Current consumption reduced to one-fifth
Fig.2: Current consumption reduced to one-fifth

Very Reliable Structure

 With the miniaturized oscillation plate and chip, a wire bonding method was employed in common with five sizes up to the minimum 2520-size DSO221SR (Fig.3). The 7050-size products adopted such structure. This structure has actual results as a crystal oscillator and is high in reliability.

Internal structure of five-size common products in SR series

Fig.3: Internal structure of five-size common products in SR series
(wire bond mounting + seam sealing)

Common Parts

 This time, the latest IC and oscillation plate were employed in the SR series of SPXO and standardized in structure, parts, and performance (characteristics). Accordingly, facilities used for the conventional model can be used for almost all assembly lines, and production can be flexibly used by minimum plant investment.

3225-Size and 90MHz-Compatible VCXO

 VCXO is a crystal oscillator that can fine-tune an oscillation frequency. Until now, VCXO was used for only high-speed communication or digital video. However, the demand for VCXO has been increasing with the spread of HDTV and Digital Terrestrial Television (DTTV).
 With the start of one-segment broadcasting, mobile phones will be handling digital video data. Accordingly, typical samples in which VCXO is mounted are on the rise. Moreover, requirements emerged for miniaturized VCXO.
 VCXO was delayed in miniaturization as compared with SPXO. In 1999, Daishinku started the mass production of the first 3225-size VCXO (DSV321S) in the industry. Advanced mobile phones have been using VCXO. A fundamental wave mode having characteristics that are large in the amount of a frequency change must be employed in the oscillation plate used for VCXO.
 In addition, miniaturizing VCXO causes the problem that sufficient variable width must be secured even in a compact oscillator. For 27MHz, a variable amount of ±100*10-6 (capability value) was realized in DSV321SV. For 74MHz, the DSV321SV realizes a variable amount of ±130*10-6 (capability value) (Fig.4).
 The corresponding frequency is expanded to 90MHz. In 3225-size products, VCXO is considered as a series whose corresponding range is widest in the industry.

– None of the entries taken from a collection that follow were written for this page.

AGORA2 Acinetobacter baumannii AB0057, a genome-scale metabolic model of Acinetobacter baumannii AB0057: subsystems with one or two reactions

Polycyclic aromatic hydrocarbon degradation
1. Salicylate hydroxylase (EC 1.14.13.1) (1H2NPTH)
   1-Hydroxy-2-naphthoate + 2 H+ + NADH + O2 → 1,2-Naphthalenediol + CO2 + H2O + NAD+  (cytosol)
   Genes: g.1744.peg.2723
2. salicylate,NADH:oxygen oxidoreductase (1-hydroxylating, decarboxylating) (SALCACD), EC 1.14.13.1
   H+ + NADH + O2 + Salicylic acid, o-Hydroxybenzoic acid → Catechol + CO2 + H2O + NAD+  (cytosol)
   Genes: g.1744.peg.2723

Aminobenzoate degradation
1. 4 hydroxybenzoate carboxy lyase phenol forming (4HBZCL)
   4-hydroxybenzoate + H+ ⇌ CO2 + Phenol  (cytosol)
   Genes: g.1744.peg.2183
2. 4-Nitrophenyl phosphate phosphohydrolase (4NTPPH2), EC 3.1.3.1, 3.1.3.2, 3.1.3.41
   4-nitrophenyl phosphate(2-) + H2O → H+ + phosphate + 4-Hydroxynitrobenzene, p-Nitrophenol  (cytosol)
   Genes: g.1744.peg.3730

Phosphonate and phosphinate metabolism
1. 2 aminoethylphosphonate pyruvate transaminase (AEPPT), EC 2.6.1.37
   (2-Aminoethyl)phosphonate + Pyruvate → L-alanine + Phosphonoacetaldehyde  (cytosol)
   Genes: g.1744.peg.85

Biosynthesis of siderophore group nonribosomal peptides
1. isochorismatase (ICHORT), EC 3.3.2.1
   H2O + Isochorismate → 2,3-Dihydro-2,3-dihydroxybenzoate + Pyruvate  (cytosol)
   Genes: g.1744.peg.2573
2. 2,3-dihydro-2,3-dihydroxybenzoate dehydrogenase (DHBD), EC 1.3.1.28
   2,3-Dihydro-2,3-dihydroxybenzoate + NAD+ ⇌ 2,3-Dihydroxybenzoate + H+ + NADH  (cytosol)
   Genes: g.1744.peg.1564

Methane metabolism
1. formaldehyde dehydrogenase (FALDH2), EC 1.1.1, 1.1.1.284
   hydroxymethylglutathione + NAD+ ⇌ S-formylglutathionate(1-) + H+ + NADH  (cytosol)
   Genes: g.1744.peg.1289
2. S-(hydroxymethyl)glutathione:NADP+ oxidoreductase (SHMGTyOX), EC 1.1.1.284
   S-(hydroxymethyl)glutathione(1-) + NADP+ ⇌ S-formylglutathionate(1-) + H+ + NADPH  (cytosol)
   Genes: g.1744.peg.1289

Nucleotide sugar metabolism
1. Glucose-1-Phosphate Thymidylyltransferase (G1PTT), EC 2.7.7.24
   dTTP + D-Glucose 1-phosphate + H+ → dTDP-glucose(2-) + Diphosphate  (cytosol)
   Genes: g.1744.peg.785
2. DTDPglucose 4, 6-Dehydratase (TDPGDH), EC 4.2.1.46
   dTDP-glucose(2-) → dTDP-4-dehydro-6-deoxy-alpha-D-glucose(2-) + H2O  (cytosol)

tRNA Charging
1. glutamyl-tRNA reductase (GLUTRR), EC 1.2.1.70
   L-Glutamyl-tRNA(Glu) + H+ + NADPH → L-Glutamate 1-semialdehyde + NADP+ + tRNA (Glu)  (cytosol)
   Genes: g.1744.peg.3382
2. Glutamyl-tRNA synthetase (GLUTRS), EC 6.1.1.17
   ATP + L-glutamate + tRNA (Glu) → AMP + L-Glutamyl-tRNA(Glu) + Diphosphate  (cytosol)
   Genes: g.1744.peg.2353

Miscellaneous
1. Carboxylic Acid Dissociation (H2CO3D), EC 4.2.1.1
   CO2 + H2O ⇌ H+ + Bicarbonate  (cytosol)
   Genes: g.1744.peg.2168 or g.1744.peg.354
2. Peroxidase (Multiple Substrates) (PRDX), EC 1.11.1.21, 1.11.1.6, 1.11.1.7
   Hydrogen peroxide + methanol → formaldehyde + 2 H2O  (cytosol)
   Genes: (g.1744.peg.709 or g.1744.peg.3177 or g.1744.peg.275 or g.1744.peg.1824) or g.1744.peg.3177

Aminophosphonate metabolism
1. phosphonoacetaldehyde hydrolase (PACTH), EC 3.11.1.1
   H2O + Phosphonoacetaldehyde → Acetaldehyde + phosphate  (cytosol)
   Genes: g.1744.peg.17

CoA catabolism
1. (R)-Pantetheine Amidohydrolase (PNTEH), EC 3.5.1.92
   H2O + pantetheine → cysteaminium + (R)-Pantothenate  (cytosol)
   Genes: g.1744.peg.2743

Oxidative phosphorylation
1. Inorganic Diphosphatase (PPA), EC 3.6.1.1
   H2O + Diphosphate → H+ + 2 phosphate  (cytosol)
   Genes: g.1744.peg.1987

Vitamin A metabolism
1. Retinol Dehydrogenase (All-Trans) (RDH1), EC 1.1.1.1, 1.1.1.105
   NAD+ + All-trans-Retinol ⇌ H+ + NADH + All-trans-Retinal  (cytosol)
   Genes: g.1744.peg.2509 or g.1744.peg.3041 or g.1744.peg.1190 or g.1744.peg.1900
2. Retinal Dehydrogenase (RADH), EC 1.2.1.36
   H2O + NAD+ + All-trans-Retinal → 2 H+ + NADH + all-trans-retinoate  (cytosol)
   Genes: g.1744.peg.1027

Bile acid synthesis
1. Palmitoyl Coenzyme A Hydrolase (RE1834C)
   choloyl-CoA(4-) + H2O → Cholate + CoA + H+  (cytosol)
   Genes: g.1744.peg.62 or g.1744.peg.414
2. Alcohol Dehydrogenase Bile Acid Biosynthesis (r0739)
   NAD+ + 5beta-cholestane-3alpha,7alpha,26-triol ⇌ H+ + NADH + 3alpha,7alpha-dihydroxy-5beta-cholestan-26-al  (cytosol)
   Genes: g.1744.peg.2509 or g.1744.peg.3041 or g.1744.peg.1900 or g.1744.peg.1190

Selenoamino acid metabolism
1. Se-Adenosylselenohomocysteine Hydrolase (SEAHCYSHYD), EC 3.3.1.1
   H2O + Se-Adenosylselenohomocysteine → Adenosine + Selenohomocysteine  (cytosol)
   Genes: g.1744.peg.2573

Starch and sucrose metabolism
1. alpha,alpha-trehalose-phosphate synthase (UDP-forming) (TRE6PS), EC 2.4.1.15
   D-Glucose 6-phosphate + UDPglucose → H+ + alpha,alpha-Trehalose 6-phosphate + UDP  (cytosol)
   Genes: g.1744.peg.3380
2. trehalose-phosphatase (TRE6PP), EC 3.1.3.12
   H2O + alpha,alpha-Trehalose 6-phosphate → phosphate + Trehalose  (cytosol)
   Genes: g.1744.peg.3133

Frequency variable characteristics of 3225-size VCXO
Fig.4: Frequency variable characteristics of 3225-size VCXO

Summary

 The SR series of SPXO are high-performance products with sizes up to 2520 and whose parts and structure were standardized. For the VCXO line, 90MHz-compatible DSV321SV, which is said to be the smallest in the industry, was introduced.
 Common features include low-power operation, high-frequency compatibility, and high reliability. A high-precision fundamental wave oscillation plate and an oscillation circuit (IC) that oscillates the oscillation plate under optimum conditions paved way for the realization of these features. Tables 1, 2, and 3 highlight representative specifications.
 For SPXO, all five sizes carry common specifications. The SPXO can operate at a minimum of 1.8V. For 3.3V operation, a frequency can be used up to 150MHz. The way to design a high-frequency oscillator of more than 100MHz is to multiply a crystal oscillator output frequency by a PLL circuit or use a surface acoustic wave (SAW) resonance.
 However, other problems that need to be tackled are in jitter characteristics when a PLL circuit multiplies a crystal oscillator. Another issue is the temperature fluctuation characteristics of a frequency and miniaturization when a SAW resonator is used.
 In Daishinku's product line, the performance of a single crystal is utilized to the maximum. In future, the company will release products based on the performance (miniaturization, power saving, and high frequency) required for mobile communication equipment by combining the processing technology of a high-frequency AT-mode crystal oscillation plate that is the company's forte and the peripheral technology that boosts performance.

Table 1: Size and name of SPXO and VCXO

Size and name of SPXO and VCXO

 

Table 2: Specifications of SPXO and SR series

Specifications of SPXO and SR series

 

Table 3: Specifications of DSV321SV

Specifications of DSV321SV

About This Article
 The author, Masashi Hirano, is Manager of Sec.1, Central Laboratory at Daishinku Corp.